**AIM OF THE TASK**
Check each line of the records below and collect those holding "Biol".

**GIVEN DATA**

A pathway in Rattus norvegicus.

How the pathway is wired (the order is not curated; it follows the arrows of the diagram):
1. ADP -> ATP synthase (Atp5d (Atp5f1d), Atp5g3 (Atp5mc3), Atp5g1 (Atp5mc1), ATP6, Atp5o (Atp5po), Atp5f1 (Atp5pb), Atp5l (Atp5mg), ATP6_RAT, COX3_RAT, Atp5g2 (Atp5mc2), Atp5h (Atp5hl1), Atp6ap1, ATP5E (Atp5f1e), Atp5i (Atp5me), Atp5b (Atp5f1b), Atp5s (Dmac2l), Atp5j (Atp5pf), Atp6ap2, Atp5j2 (Atp5mf), Atp5a1 (Atp5f1a))
2. ATP synthase (Atp5d (Atp5f1d), Atp5g3 (Atp5mc3), Atp5g1 (Atp5mc1), ATP6, Atp5o (Atp5po), Atp5f1 (Atp5pb), Atp5l (Atp5mg), ATP6_RAT, COX3_RAT, Atp5g2 (Atp5mc2), Atp5h (Atp5hl1), Atp6ap1, ATP5E (Atp5f1e), Atp5i (Atp5me), Atp5b (Atp5f1b), Atp5s (Dmac2l), Atp5j (Atp5pf), Atp6ap2, Atp5j2 (Atp5mf), Atp5a1 (Atp5f1a)) -> ATP (also taking part, side not shown in the drawing: Hydrogen)
3. NADH -> Nicotinamide nucleotide transhydrogenase. (Ndufs7, Ndufa4 (Coxfa4), LOC727762, Ndufs5, Ndufb9, Ndufs1, Ndufa3, Ndufb7, Ndufb2, CI-SGDH, LOC679739 (Ndufs6), Ndufc1, Ndufv3, Ndufb8, Ndufa8, Ndufab1, Ndufa5, Ndufb6, Ndufa10l1, NDUFA9, Ndufa7, Ndufc2, Ndufs4, ND4L, NUOMS, Ndufb10, GZMB, Ndufs3, Ndufv2, ND5, ND3, Ndufa2, B15, Ndufs2, Ndufs8, Ndufb5, ND1, Ndufa6, ND6, Ndufa11, Ndufv1, ND4, ND2)
4. Nicotinamide nucleotide transhydrogenase. (Ndufs7, Ndufa4 (Coxfa4), LOC727762, Ndufs5, Ndufb9, Ndufs1, Ndufa3, Ndufb7, Ndufb2, CI-SGDH, LOC679739 (Ndufs6), Ndufc1, Ndufv3, Ndufb8, Ndufa8, Ndufab1, Ndufa5, Ndufb6, Ndufa10l1, NDUFA9, Ndufa7, Ndufc2, Ndufs4, ND4L, NUOMS, Ndufb10, GZMB, Ndufs3, Ndufv2, ND5, ND3, Ndufa2, B15, Ndufs2, Ndufs8, Ndufb5, ND1, Ndufa6, ND6, Ndufa11, Ndufv1, ND4, ND2) -> Hydrogen
5. Nicotinamide nucleotide transhydrogenase. (Ndufs7, Ndufa4 (Coxfa4), LOC727762, Ndufs5, Ndufb9, Ndufs1, Ndufa3, Ndufb7, Ndufb2, CI-SGDH, LOC679739 (Ndufs6), Ndufc1, Ndufv3, Ndufb8, Ndufa8, Ndufab1, Ndufa5, Ndufb6, Ndufa10l1, NDUFA9, Ndufa7, Ndufc2, Ndufs4, ND4L, NUOMS, Ndufb10, GZMB, Ndufs3, Ndufv2, ND5, ND3, Ndufa2, B15, Ndufs2, Ndufs8, Ndufb5, ND1, Ndufa6, ND6, Ndufa11, Ndufv1, ND4, ND2) -> NAD

Members (58): Ndufs7, Atp5f1d, Atp5mc3, Coxfa4, Ndufs5, Ndufb9, Ndufs1, Ndufa3, Atp5mc1, Ndufb7, Ndufb2, ATP6, Ndufs6, Ndufc1, Ndufv3, Ndufb8, Ndufa8, Ndufab1, Ndufa5, Ndufb6, Ndufa10l1, Ndufa9, Atp5po, Ndufa7, Atp5pb, Ndufc2, Atp5mg, COX3, Ndufs4, ND4L, Atp5mc2, Ndufb10, Gzmb, Atp5hl1, Ndufs3, Ndufv2, ND5, ND3, Ndufa2, Ndufs2, Ndufs8, Atp6ap1, Ndufb5, Atp5f1e, Atp5me, Atp5f1b, ND1, Dmac2l, Atp5pf, Atp6ap2, Atp5mf, Ndufa6, ND6, Ndufa11, Atp5f1a, Ndufv1, ND4, ND2

Compounds: NAD, NADH, ADP, ATP, Hydrogen

This is the pathway: Oxidative phosphorylation
Organism: Rattus norvegicus. WikiPathways WP1283.
This pathway was inferred from Homo sapiens pathway WP623(r29958)] with a 75% conversion rate.
Classified as: oxidative phosphorylation pathway

Oxidative phosphorylation is the process in which ATP is formed as a result of the transfer of electrons from NADH or FADH2 to O2 by a series of electron carriers. This process, which takes place in mitochondria, is the major source of ATP in aerobic organisms. Source.

Literature for components:
- ADP: PMID 15869601
- ATP: PMID 15490415
References:
- Tager JM et al. (1966) Chemi-osmotic theory of oxidative phosphorylation. Nature. PMID 4381909
- Rutkowski B et al. (2004) Disturbances of purine nucleotide metabolism in uremia. Semin Nephrol. PMID 15490415
- Porter RK et al. (1995) Mitochondrial proton conductance and H+/O ratio are independent of electron transport rate in isolated hepatocytes. Biochem J. PMID 7654171
- Quinton TM et al. (2005) Lipid rafts are required in Galpha(i) signaling downstream of the P2Y12 receptor during ADP-mediated platelet activation. J Thromb Haemost. PMID 15869601
- Rich PR (2003) The molecular machinery of Keilin's respiratory chain. Biochem Soc Trans. PMID 14641005
- Crane FL (2001) Biochemical functions of coenzyme Q10. J Am Coll Nutr. PMID 11771674
- Mitchell P (1979) Keilin's respiratory chain concept and its chemiosmotic consequences. Science. PMID 388618
- Mathews FS (1985) The structure, function and evolution of cytochromes. Prog Biophys Mol Biol. PMID 3881803
- Schultz BE et al. (2001) Structures and proton-pumping strategies of mitochondrial respiratory enzymes. Annu Rev Biophys Biomol Struct. PMID 11340051
- Mitchell P et al. (1967) Chemiosmotic hypothesis of oxidative phosphorylation. Nature. PMID 4291593
- Dimroth P et al. (2000) Crucial role of the membrane potential for ATP synthesis by F(1)F(o) ATP synthases. J Exp Biol. PMID 10600673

**THE COMPLETED TASK**
- Mathews FS (1985) The structure, function and evolution of cytochromes. Prog Biophys Mol Biol. PMID 3881803
- Dimroth P et al. (2000) Crucial role of the membrane potential for ATP synthesis by F(1)F(o) ATP synthases. J Exp Biol. PMID 10600673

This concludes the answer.